AmIRightOrAMeringue · 12/03/2019 16:21

Pur MLU is 15 min away from hospital. They turn most people down in pregnancy then turn 40pc of people away after they've got there / started labour there and then send some to hospital afterwards for stitches etc.

It's lovely but as a result of the above, it's completely dead. There are 3 rooms and every time I've been (4 or 5 times) it's either empty or one room in use with loads of midwives sitting around.

It doesn't seem right given the hospital nearby turns women away sometimes for being full (was built for 3000 births per year and now deals with 7,000)

I think it makes more sense to have them on hospital site or very near so they can accept more people to start with and share resource more easily between the MLU and ward

BlimeyCalmDown · 12/03/2019 18:51

@AliceRR Flowers

Generationrenter · 12/03/2019 18:58

I agree that stand alone ones can be dangerous. For DC1 I started off at a MLU 30 mins from a hospital as was deemed low risk, We drove to a Labour ward after a few slow hours as thought I’d want an epidural at some point.
I thank my lucky stars that I did as in the end my placenta came away and I had an emergency section under GA followed by a hemmorage and a few days in intensive care.
DP says My section was performed in less than 10 mins of the emergency buzzer being pulled.
If I had still been in a MLU, I dread to think where me and my daughter would be today.

brookshelley · 12/03/2019 21:43

The US doesn't use midwives, it's all doctors and the mother and baby mortality rates are awful!!!

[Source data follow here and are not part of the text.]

Curated chemical-gene interactions, Comparative Toxicogenomics Database
Organism: Homo sapiens

The compound results in increased expression of mRNA:
- GSTA, GSTD2, GSTP1, NFE2L2, NQO1, TP53 (PMID 23063670)

The compound results in increased expression of protein:
- GSTA, GSTD2, GSTP1, NFE2L2, TP53 (PMID 23063670)

The compound results in decreased activity of protein:
- ACHE, BCHE, CA1, CA2 (PMID 28544359)

The compound affects the localization of protein:
- NFE2L2 (PMID 23063670)

The compound results in increased activity of protein:
- NFE2L2 (PMID 23063670)

Interactions in context:
- the compound analog binds to and affects the activity of CNR2 protein (PMID 16406364)
- the compound analog binds to and results in increased activity of NR1I2 protein (PMID 15872116)
- the compound analog binds to and affects the activity of TRPV1 protein (PMID 16406364)

Compound: Amides (MeSH D000577)
choloyl-CoA:glycine N-choloyltransferase
KEGG reaction R03718

Equation:
Choloyl-CoA + Glycine <=> CoA + Glycocholate

Compounds:
- CoA (C00010, C21H36N7O16P3S)
- Glycine (C00037, C2H5NO2)
- Choloyl-CoA (C01794, C45H74N7O20P3S)
- Glycocholate (C01921, C26H43NO6)

Substrate-product pairs:
- CoA / Choloyl-CoA (RC00004)
- Glycine / Glycocholate (RC00096)
- Choloyl-CoA / Glycocholate (RC02867)

Pathways:
- Primary bile acid biosynthesis (map00120)
- Metabolic pathways (map01100)

Modules:
- Conjugated bile acid biosynthesis, cholate => taurocholate/glycocholate (M00106)

Enzymes:
- bile acid-CoA:amino acid N-acyltransferase (EC 2.3.1.65)

Orthologs:
- bile acid-CoA:amino acid N-acyltransferase (BAAT, K00659): human BAAT

Cross-references:
- RHEA: 14004
Automatic matches of the figure's words to Homo sapiens gene names (unchecked): BCL2, APAF1, BID

Caption: Two major intracellular pathways cause apoptosis. (A) Binding of FasL to CD95 (Fas receptor) leads to recruitment and activation of procaspase 8, which subsequently activates caspase 3. Activated caspase 3 is responsible for induction of several events that lead to apoptosis. A second apoptotic pathway is initiated by leakage of cytochrome C from the mitochondria, which together with caspase 9 and APAF1 forms the apoptosome that can activate caspase 3. The integrity of the mitochondrial membrane is regulated by proteins of the Bcl-2 family, Bax and Bak being proapoptotic, Bcl-2 and Bcl-xl antiapoptotic. (B) Apoptosis resistance in ulcerative colitis results from overexpression of FLIP, leading to impairment of the caspase mediated pathway of apoptosis. The mitochondrial pathway is intact. (C) In contrast, in Crohn’s disease, Fas induced apoptosis is normal but the mitochondrial pathway is affected by an imbalance of pro- and antiapoptotic Bcl-2 family members. As a consequence, activation induced apoptosis of T cells is impaired.
Paper: T cell apoptosis and inflammatory bowel disease. M P Peppelenbosch, et al. Gut. 2004 Nov;53(11):1556-1558. PMC1774279, F1
Pathway figure: Two major intracellular pathways cause apoptosis
Organism: Homo sapiens

Regulation collected from pathway and interaction resources:
1. PIK3R1 (Phosphatidylinositol 3-kinase regulatory subunit alpha) activates [this gene product] [BioGRID, Cui2007, HINT, HPRD, InnateDB, IntAct, Lit-BM-17, NetPath, SIGNOR, Wang; PMID 21825134, 8139559, 14729945, 20713702, 26496610, 32707033, 33961781, 35271311, 10358930, 25241761, 27107012, 32814053, 11733063, 8596638, 14665640]
2. IRS1 (Insulin receptor substrate 1) activates [this gene product] [ACSN, SIGNOR, Wang; PMID 10826997, 12175651, 12444011, 12767520, 16931767, 19030972, 21540285, 11416002, 14623899]
3. PIK3R2 (Phosphatidylinositol 3-kinase regulatory subunit beta) activates [this gene product] [Cui2007, HINT, IntAct, NetPath, Wang; PMID 22402981, 32707033, 33961781, 34831026, 35271311, 11733063, 8596638]
4. ITGB4 (Integrin beta-4) activates [this gene product] [CancerCellMap, Cui2007, NetPath, SIGNOR, Wang; PMID 11733063, 12867433, 7721947, 8143784, 9428518]
5. [this gene product] ([this gene product]) inhibits [this gene product] [NetPath, PhosphoSite, SIGNOR, iPTMnet, phosphoELM; PMID 12502714, 11733063, 8596638, 8765021, 12661022]
6. PIK3R3 (Phosphatidylinositol 3-kinase regulatory subunit gamma) activates [this gene product] [Cui2007, HINT, IntAct, Lit-BM-17, NetPath, Wang; PMID 22402981, 33961781, 25814554, 11733063, 8596638]
7. CBL (E3 ubiquitin-protein ligase CBL) activates [this gene product] [ACSN, Wang; PMID 10514377, 17635922]
8. CBLB (E3 ubiquitin-protein ligase CBL-B) activates (majority of sources) or inhibits [this gene product] [ACSN, KEGG-MEDICUS, Wang; PMID 10514377, 17635922]
9. CBLC (E3 ubiquitin-protein ligase CBL-C) activates [this gene product] [ACSN, Wang; PMID 10514377, 17635922]
10. ERBB3 (Receptor tyrosine-protein kinase erbB-3) activates [this gene product] [ACSN, SIGNOR, Wang; PMID 17496910, 16729043]
11. ERBB4 (Receptor tyrosine-protein kinase erbB-4) activates [this gene product] [ACSN, KEGG-MEDICUS, SIGNOR, Wang; PMID 17496910, 16729043]
12. HRAS (GTPase HRas) activates [this gene product] [ACSN, KEGG-MEDICUS, SIGNOR, Wang; PMID 9069260, 21779497]
13. CRKL (Crk-like protein) activates [this gene product] [SIGNOR, Wang; PMID 28723560]
14. EGF (Pro-epidermal growth factor) activates [this gene product] [ACSN, Wang; PMID 17496910]
15. EGFR (Epidermal growth factor receptor) activates [this gene product] [ACSN, KEGG-MEDICUS, Wang; PMID 17496910]
16. ERBB2 (Receptor tyrosine-protein kinase erbB-2) activates [this gene product] [ACSN, Wang; PMID 17496910]
17. FGFR1 (Fibroblast growth factor receptor 1) activates [this gene product] [ACSN, KEGG-MEDICUS, Wang; PMID 17496910]
18. FGFR2 (Fibroblast growth factor receptor 2) activates [this gene product] [ACSN, KEGG-MEDICUS, Wang; PMID 17496910]
19. FGFR3 (Fibroblast growth factor receptor 3) activates [this gene product] [ACSN, KEGG-MEDICUS; PMID 17496910]
20. FGFR4 (Fibroblast growth factor receptor 4) activates [this gene product] [ACSN, KEGG-MEDICUS; PMID 17496910]
21. FLT1 (Vascular endothelial growth factor receptor 1) activates [this gene product] [ACSN, Wang; PMID 17496910]
22. FLT3 (Receptor-type tyrosine-protein kinase FLT3) activates [this gene product] [ACSN, Wang; PMID 17496910]
23. FLT4 (Vascular endothelial growth factor receptor 3) activates [this gene product] [ACSN, Wang; PMID 17496910]
24. GAB1 (GRB2-associated-binding protein 1) activates [this gene product] [CancerCellMap, KEGG-MEDICUS, NetPath, Wang; PMID 8596638]
25. HBEGF (Proheparin-binding EGF-like growth factor) activates [this gene product] [ACSN, Wang; PMID 17496910]
26. HCK (Tyrosine-protein kinase HCK) activates [this gene product] [HPRD, PhosphoPoint, Wang; PMID 12029088]
27. IGF1R (Insulin-like growth factor 1 receptor) activates [this gene product] [ACSN, KEGG-MEDICUS, Wang; PMID 17496910]
28. KIT (Mast/stem cell growth factor receptor Kit) activates [this gene product] [ACSN, KEGG-MEDICUS, Wang; PMID 17496910]
29. KRAS (GTPase KRas) activates [this gene product] [KEGG-MEDICUS, SIGNOR, Wang; PMID 21779497]
30. MET (Hepatocyte growth factor receptor) activates [this gene product] [ACSN, Wang; PMID 17496910]
31. NRAS (GTPase NRas) activates [this gene product] [KEGG-MEDICUS, SIGNOR, Wang; PMID 21779497]
32. PDGFRA (Platelet-derived growth factor receptor alpha) activates [this gene product] [ACSN, KEGG-MEDICUS, Wang; PMID 17496910]
33. PDGFRB (Platelet-derived growth factor receptor beta) activates [this gene product] [ACSN, KEGG-MEDICUS, Wang; PMID 17496910]
34. PIK3AP1 (Phosphoinositide 3-kinase adapter protein 1) activates [this gene product] [SIGNOR, Wang; PMID 22187458]
35. PIK3CA+PIK3R1 complex activates [this gene product] [SIGNOR; PMID 14665640]
36. PRKCD (Protein kinase C delta type) acts on [this gene product] [HPRD, PhosphoPoint; PMID 11676480]
37. PRKCE (Protein kinase C epsilon type) acts on [this gene product] [HPRD, PhosphoPoint; PMID 9822674]
38. Signalling regulators without a cited paper, each activates [this gene product]: CBL+CRK+CRKL, CHRNA7, CHRNA9, DAB1, FYN, PAQR5, PAQR7, PAQR8, PGR+SRC, TRAF3, TRAF5 [KEGG-MEDICUS]; CD19, CRK, CSK, CXCL12, CXCR4, FGR, GAB2, GNB1, GNB2, GNB3, GNB4, GNB5, GNG10, GNG11, GNG12, GNG13, GNG2, GNG3, GNG4, GNG5, GNG7, GNG8, GNGT1, GNGT2, HCST, ICOS, IL1B, INSRR, IRS2, IRS4, JAK1, JAK2, JAK3, KDR, KIRREL1, LPAR1, LPAR2, LPAR3, MAP2K1, MAP2K2, MRAS, NPHS1, NRG1, NRG2, PGR, PTK2, RHOA, RRAS, RRAS2, SRC, TNFSF10, TYK2, ZAP70 [Wang]; CD28, GNAI1, GNAI2, GNAI3, LYN, SYK [KEGG-MEDICUS, Wang]; PPP1R13B, RAC1 [Cui2007, Wang]
39. AR (Androgen receptor) induces transcription of [this gene product] [ExTRI, HTRIdb; PMID 23365759, 20610535]
40. Small molecules without a cited paper, each acts on [this gene product]: 11625818, 124173720, 31703, 457193, 50905713, 53235510, 56649450, 9829523 [CancerDrugsDB]
41. Phosphorylation at Ser1070 by [this gene product] [HPRD, KEA, PhosphoSite, SIGNOR, phosphoELM; PMID 12502714]
42. Binding partners, no direction known: KRT18 [Cui2007, Wang]; PIK3CA [NetPath, Wang; PMID 11733063, 8596638, 8765021]; PIK3CD [NetPath, Wang; PMID 11733063, 8596638, 8765021]; PIK3CG [NetPath, Wang; PMID 11733063, 8596638, 8765021]; YWHAQ [HPRD, SPIKE; PMID 7479742]

Intercellular roles and location: intracellular, receptor
SIGNOR pathways: Adipogenesis; Insulin Signaling
NetPath pathways: Alpha6 Beta4 Integrin; Epidermal growth factor receptor (EGFR); Ghrelin; Interleukin-2 (IL-2); Prolactin

Target: PIK3CB
Identifier: P42338
Protein name: Phosphatidylinositol 4,5-bisphosphate 3-kinase catalytic subunit beta isoform
Mcm2 (MGI:MGI:105380)
GO-CAM causal activity model. Organism: Mus musculus.

Annotated activities:
- Mcm2 has DNA replication origin binding [direct assay: PMID 12941272]
- Mcm2 has histone binding [direct assay: PMID 11568184]
- Mcm2 acts causally upstream of or within DNA replication [direct assay: PMID 11568184]
- Mcm2 acts causally upstream of or within cellular response to interleukin-4 [direct assay: PMID 9798653]
- Mcm2 acts in DNA replication [direct assay: PMID 11568184]
- Mcm2 acts causally upstream of or within nucleosome assembly [direct assay: PMID 11568184]
- Mcm2 acts causally upstream of or within DNA replication initiation [author statement supported by traceable reference: PMID 11568184]
Other statements:
- Mcm2 (contributes to DNA helicase activity) [mutant phenotype: PMID 11568184]
- Mcm2 (located in nucleus) [direct assay: PMID 10531422]
- Mcm2 (part of nuclear origin of replication recognition complex) [direct assay: PMID 12941272]
Crhbp (MGI:MGI:88497)
Organism: Mus musculus
Type: Gene Ontology causal activity model

Annotated activities:
- Crhbp has corticotropin-releasing hormone binding [PMID 7556876]
- Crhbp acts causally upstream of or within hormone metabolic process [PMID 7556876]
Automatic matches of the figure's words to Homo sapiens gene names (unchecked): STAM, CD63, RAB31
Automatic matches of the figure's words to Mus musculus gene names (unchecked): Stam, Esp15, Cd63, Rab31

Caption: Intraluminal vesicles (ILVs) are synthesized from endosomes through cargo-sorting machineries and concurrent membrane invagination. The ILVs-containing multi-vesicle bodies (MVBs) then bypass lysosomal degradation and are transported to the plasma membrane, where they undergo vesicle docking, resulting in the release of exosomes into the extracellular space. Exosomes interact with the recipient cells by receptor-ligand interaction, membrane fusion, or phagocytosis or endocytosis. Being phagocytosed or endocytosed, exosomes bypass endosome-lysosome pathway and release their contents in the cytoplasm. Four exosomal protein sorting machineries (ESCRT-, tetraspanins-, Rabs-, and ceramide- dependent machineries) are depicted in the zoom-in view.
Paper: Exosomes and cancer - Diagnostic and prognostic biomarkers and therapeutic vehicle. Xia Wang, et al. Oncogenesis. 2022 Dec;11(1):54. PMC9477829, F1
Pathway figure: Exosome biosynthesis and uptake pathways
Il12rb2+Il6st
Organism: Mus musculus

Ligands in cell-cell communication lists:
- Ebi3+Il12a: listed by LIANA mouse consensus
Hypoxia as a Modulator of Inflammation and Immune Response in Cancer
Hypoxia as a Modulator of Inflammation and Immune Response in Cancer. Rosa A. Castillo-Rodríguez, et al. Cancers (Basel). 2022 May;14(9):2291. PMC9099524, F1

HIF-1α pathway. In normoxia (left), HIF-1α is hydroxylated by PHDs to be recognized by VHL, which adds ubiquitin units to send HIF-1α to the proteosome to be degraded. In hypoxia (right), PHDs are inactivated and HIF-1α is translocated to the nucleus, forming a dimmer with HIF-1β to induce the transcription of several target genes. VEGF, Vascular Endothelial Growth Factor; EPO, erythropoietin; LDH, Lactate Dehydrogenase; TGF-β, Transforming Growth Factor β; CAIX, Carbonic Anhydrase 9; MMP2, Matrix Metallopeptidase 2; GLUT1, Glucose transporter 1.

Candidate Homo sapiens genes, from OCR of the figure and alias matching: VHL, EPO, MMP2
Candidate Mus musculus genes, from OCR of the figure and alias matching: Vhl, Hif1a, oh, Epo, Mmp2
VDAC2: innate immunity interactions
Curated in InnateDB. Organism: Homo sapiens.

BCL2L1 interacts with VDAC2 (physical association). anti tag coimmunoprecipitation, epithelial cell, melanoma cell line, PMID 22705850
CDK2 interacts with VDAC2 (physical association). coimmunoprecipitation, embryonic stem cell line, PMID 21319273; affinity chromatography technology, PMID 21319273
Complex of 3 interactors (physical association). anti bait coimmunoprecipitation, epithelial cell, pulmonary artery, PMID 22842492
Complex of 3 interactors (physical association). anti tag coimmunoprecipitation, epithelial cell, melanoma cell line, PMID 22705850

The US does use midwives. My friend gave birth at home with a midwife 3 weeks ago in the States.

Stop using the US as am arguing point, it has serious issues but midwives vs consultants isn’t the primary one. France also has highly medicalised birth and has better outcomes than the US.

cadburyegg · 12/03/2019 22:01

YANBU. I’m not a fan of stand alone MLUs but can see how in remote areas they are important. I attempted to give birth in a MLU attached to a hospital but when it became apparent that DS1 needed continuous monitoring it was easy enough for me to get out the birthing pool into a wheelchair and be wheeled next door to the delivery unit. The thought of being blue lighted 40 minutes down the road whilst 10cm dilated and pushing terrifies me.

cadburyegg · 12/03/2019 22:04

A friend of mine recently had a fantastic experience with her first baby in our local MLU (also attached to a hospital) - water birth, no gas and air or any other form of pain relief other than controlled breathing. All 3 of them stayed the night in the room, discharged the following day, never saw the postnatal ward. The dream Wink

BrusselPout · 12/03/2019 22:20

@Primarystress I think we live in the same town!!

Orangecandycane · 12/03/2019 23:02

Thanks for your views all. @alicerr im so sorry thank you for sharing.

It is the standalone units i would like to see shut down not the ones attached to a hospital where you just need to be wheeled down the corridor to have access to a doctor. Sorry for not being clearer on that.

I think its shocking that some towns only have a standalone MLU and are so far from NICU units especially the Scottish situation.

After having a terrible experience myself im just so concerned that giving birth these days is indeed made out to be an 'experience' and this is an agenda really pushed by the likes of the NCT and that some women have no idea of the horrors that could await them, and this in turn is allowing the government to get away with providing substandard care to save money in the form of the standalone MLU. Just my opinion though.

OP posts:
PotolBabu · 12/03/2019 23:51

But a terrible experience of labour is not the same as a stillbirth. It may result in one but I would really like to see the statistics on that. Some babies who are v unwell in utero die during labour but it is my understanding that the vast majority of stillbirths are not related to labour.
So I still don’t understand how a more medicalised process of labour would solve the stillbirth issue?

It might result in less injuries for women, fewer oxygen deprived babies or whatever but I am puzzled by the link between stillbirth and MLUs.